'It was kind of conservative,' said Miuccia Prada of her latest menswear collection, 'because I thought that was the only new thing possible.' It is a testament to the designer's skillful and relentless boundary pushing that such a deliberately contrary declaration was met with sage nodding backstage. For this is the label that sets the agenda at Milan Fashion Week if Prada says that classic clothes with a whiff of the early seventies and a sombre colour palette are modern, her track record indicates that she will be proven right.
The deliberate awkwardness which defines the brand was evident as soon as guests arrived at the show on Sunday night. The catwalk set featured a cobalt-coloured ankle deep swimming pool with a brown carpet at the water's edge. Carpets and swimming pools aren't a natural pairing but in the hands of Prada the set looked sleek.

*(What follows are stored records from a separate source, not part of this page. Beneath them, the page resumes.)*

Menaquinone biosynthesis in Aurantiacibacter gangjinensis

Class: Quinol/quinone metabolism. Proteins placed by automatic annotation (unreviewed entries).

Sub-pathway: menaquinol from 1,4-dihydroxy-2-naphthoate
Step 2 of 2: demethylmenaquinone methyltransferase (EC 2.1.1.163); 2-methoxy-6-polyprenyl-1,4-benzoquinol methylase (EC 2.1.1.201). Genes: ubiE (AAW01_12990, A0A0G9MKD9)
  a 2-demethylmenaquinol + S-adenosyl-L-methionine = a menaquinol + S-adenosyl-L-homocysteine + H(+) [RHEA:42640]
  a 2-methoxy-6-(all-trans-polyprenyl)benzene-1,4-diol + S-adenosyl-L-methionine = a 5-methoxy-2-methyl-3-(all-trans-polyprenyl)benzene-1,4-diol + S-adenosyl-L-homocysteine + H(+) [RHEA:28286]
Menaquinone biosynthesis in Novipirellula galeiformis

Class: Quinol/quinone metabolism. Proteins placed by automatic annotation (unreviewed entries).

Sub-pathway: menaquinol from 1,4-dihydroxy-2-naphthoate
Step 2 of 2: demethylmenaquinone methyltransferase (EC 2.1.1.163). Genes: ubiE_1 (Pla52o_10610, A0A5C6CUL9)
  a 2-demethylmenaquinol + S-adenosyl-L-methionine = a menaquinol + S-adenosyl-L-homocysteine + H(+) [RHEA:42640]

Not placed at a step:
Member: aminodeoxyfutalosine synthase (EC 2.5.1.120). Genes: mqnE_2 (Pla52o_10580, A0A5C6CU61)
  3-[(1-carboxyvinyl)-oxy]benzoate + S-adenosyl-L-methionine + H2O = 6-amino-6-deoxyfutalosine + hydrogencarbonate + L-methionine + H(+) [RHEA:33075]
Member: cyclic dehypoxanthinyl futalosine synthase (EC 1.21.98.1). Genes: mqnE_1 (Pla52o_06040, A0A5C6CTK2)
  dehypoxanthine futalosine + S-adenosyl-L-methionine = cyclic dehypoxanthinylfutalosinate + 5'-deoxyadenosine + L-methionine + H(+) [RHEA:33083]
Member: 5,8-dihydroxy-2-naphthoate synthase (EC 4.1.99.29). Genes: mqnD (Pla52o_34680, A0A5C6CE86)
  cyclic dehypoxanthinylfutalosinate = 1,4-dihydroxy-6-naphthoate + dihydroxyacetone [RHEA:33087]
Member: chorismate dehydratase (EC 4.2.1.151). Genes: mqnA (Pla52o_06030, A0A5C6CQG0)
  chorismate = 3-[(1-carboxyvinyl)-oxy]benzoate + H2O [RHEA:40051]
Other members. Genes: menC (Pla52o_46700, A0A5C6C9V3)
Organism: Candidatus Planktophila vernalis. Proteins placed by automatic annotation (unreviewed entries).

Sub-pathway: menaquinol from 1,4-dihydroxy-2-naphthoate
Step 1 of 2: 1,4-dihydroxy-2-naphthoate polyprenyltransferase (EC 2.5.1.74). Genes: menA (A7sIIA15_00640, A0A249KRL4)
  an all-trans-polyprenyl diphosphate + 1,4-dihydroxy-2-naphthoate + H(+) = a 2-demethylmenaquinol + CO2 + diphosphate [RHEA:26478]
Step 2 of 2: demethylmenaquinone methyltransferase (EC 2.1.1.163). Genes: menG (A7sIIA15_00675, A0A249KRK2)
  a 2-demethylmenaquinol + S-adenosyl-L-methionine = a menaquinol + S-adenosyl-L-homocysteine + H(+) [RHEA:42640]

Not placed at a step:
Member: 2-succinyl-5-enolpyruvyl-6-hydroxy-3-cyclohexene-1-carboxylic-acid synthase (EC 2.2.1.9). Genes: menD (A7sIIA15_00660, A0A249KRQ3)
  isochorismate + 2-oxoglutarate + H(+) = 5-enolpyruvoyl-6-hydroxy-2-succinyl-cyclohex-3-ene-1-carboxylate + CO2 [RHEA:25593]
Member: 1,4-dihydroxy-2-naphthoyl-CoA synthase (EC 4.1.3.36). Genes: menB (A7sIIA15_00650, A0A249KV05)
  2-succinylbenzoyl-CoA + H(+) = 1,4-dihydroxy-2-naphthoyl-CoA + H2O [RHEA:26562]

Pathway: menaquinone biosynthesis (quinol/quinone metabolism) in Candidatus Planktophila vernalis.
Organism: Candidatus Symbiobacter mobilis CR. Proteins placed by automatic annotation (unreviewed entries).

Sub-pathway: menaquinol from 1,4-dihydroxy-2-naphthoate
Step 2 of 2: demethylmenaquinone methyltransferase (EC 2.1.1.163); 2-methoxy-6-polyprenyl-1,4-benzoquinol methylase (EC 2.1.1.201). Genes: ubiE (Cenrod_0214, U5N4V1)
  a 2-demethylmenaquinol + S-adenosyl-L-methionine = a menaquinol + S-adenosyl-L-homocysteine + H(+) [RHEA:42640]
  a 2-methoxy-6-(all-trans-polyprenyl)benzene-1,4-diol + S-adenosyl-L-methionine = a 5-methoxy-2-methyl-3-(all-trans-polyprenyl)benzene-1,4-diol + S-adenosyl-L-homocysteine + H(+) [RHEA:28286]

Pathway: menaquinone biosynthesis (quinol/quinone metabolism) in Candidatus Symbiobacter mobilis CR.
Organism: Trogon melanurus. Proteins placed by automatic annotation (unreviewed entries).

Member: 4-hydroxybenzoate polyprenyltransferase (EC 2.5.1.39). Genes: Ubiad1 (TROMEL_R13485, A0A7L0DUT6)
  menadiol + (2E,6E,10E)-geranylgeranyl diphosphate = menaquinol-4 + diphosphate [RHEA:74083]
  all-trans-decaprenyl diphosphate + 4-hydroxybenzoate = 4-hydroxy-3-(all-trans-decaprenyl)benzoate + diphosphate [RHEA:44564]

Pathway: menaquinone biosynthesis (quinol/quinone metabolism) in Trogon melanurus.
Menaquinone biosynthesis in Glutamicibacter mishrai

Class: Quinol/quinone metabolism. Proteins placed by automatic annotation (unreviewed entries).

Sub-pathway: menaquinol from 1,4-dihydroxy-2-naphthoate
Step 1 of 2: 1,4-dihydroxy-2-naphthoate polyprenyltransferase (EC 2.5.1.74). Genes: menA (D3791_03615, A0A6H0SIN1)
  an all-trans-polyprenyl diphosphate + 1,4-dihydroxy-2-naphthoate + H(+) = a 2-demethylmenaquinol + CO2 + diphosphate [RHEA:26478]
Step 2 of 2: demethylmenaquinone methyltransferase (EC 2.1.1.163). Genes: menG (D3791_08935, A0A6H0SJ95)
  a 2-demethylmenaquinol + S-adenosyl-L-methionine = a menaquinol + S-adenosyl-L-homocysteine + H(+) [RHEA:42640]

Not placed at a step:
Member: o-succinylbenzoate synthase (EC 4.2.1.113). Genes: menC (D3791_03460, A0A6H0SIK6)
  (1R,6R)-6-hydroxy-2-succinyl-cyclohexa-2,4-diene-1-carboxylate = 2-succinylbenzoate + H2O [RHEA:10196]
Member: 2-succinyl-5-enolpyruvyl-6-hydroxy-3-cyclohexene-1-carboxylic-acid synthase (EC 2.2.1.9). Genes: menD (D3791_03450, A0A6H0SJU2)
  isochorismate + 2-oxoglutarate + H(+) = 5-enolpyruvoyl-6-hydroxy-2-succinyl-cyclohex-3-ene-1-carboxylate + CO2 [RHEA:25593]
Member: 1,4-dihydroxy-2-naphthoyl-CoA synthase (EC 4.1.3.36). Genes: menB (D3791_03605, A0A6H0SJX2)
  2-succinylbenzoyl-CoA + H(+) = 1,4-dihydroxy-2-naphthoyl-CoA + H2O [RHEA:26562]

If guests were expecting the Prada pool to feature hunks in trunks they were in for a disappointment as the brand sent out a collection heavy on car coats, denim and shrunken knitwear. 'The pool is a classic for summer' said Mrs Prada backstage 'it was a joke and an irony on what was classic.'
The clothes themselves were what could be termed sombre occasion wear. The sort of clothes that feature in old family photographs with curved corner edges from the late 1960s and and early 1970s. Brown car coats, moss green trousers, neither skinny nor wide which stopped at the ankle, shrunken V-neck jumpers, buttoned up blue shirts and no ties. The colour palette of Wes Anderson's film costumes and charity shop silhouettes, as worn by that family friend in that old photograph with the side-parted, slicked hair.
But to dismiss this as a retro collection which could be aped with charity shop bargains is to miss the point. It wasn't about recreating a fashion trend from a bygone era, it was about taking classic and familiar clothing products, injecting a touch of haute awkwardness and making clothes which don't ordinarily have a desirable status, desirable.
Take the chunky visible parallel stitching on the pockets and trousers seams which were reminiscent of cut-out paper doll's wardrobes. Some featured real pockets, some merely meant to look like pockets - the 'stitches' were actually embroidery. Stitching isn't usually seen as desirable but nothing is obvious when it comes to Prada.
This was a collection which provided a wide-angled view of the Prada brand - its lack of rules, its agenda setting, its international scope and its focus on defining moods not throwaway trends. Sunday's catwalk also featured womenswear - buttoned through dresses and heeled loafers. It is a tactic increasingly used by designers to showcase their in-between, resort collections which make up the bulk of a brand's sales. But backstage, Prada dismissed the notion that the womenswear amounted to a resort collection saying, 'I don't like resort.' Indeed; the designer is not one for rules. Nor is she a designer who is constrained by seasons - coats were often paired with sandals and bare feet. A styling move which showed scant regard for practicalities and even seasons. But when you consider that Prada is an international brand selling to various climates at the same time it makes sense. Besides, coats and boots doesn't look half as modern.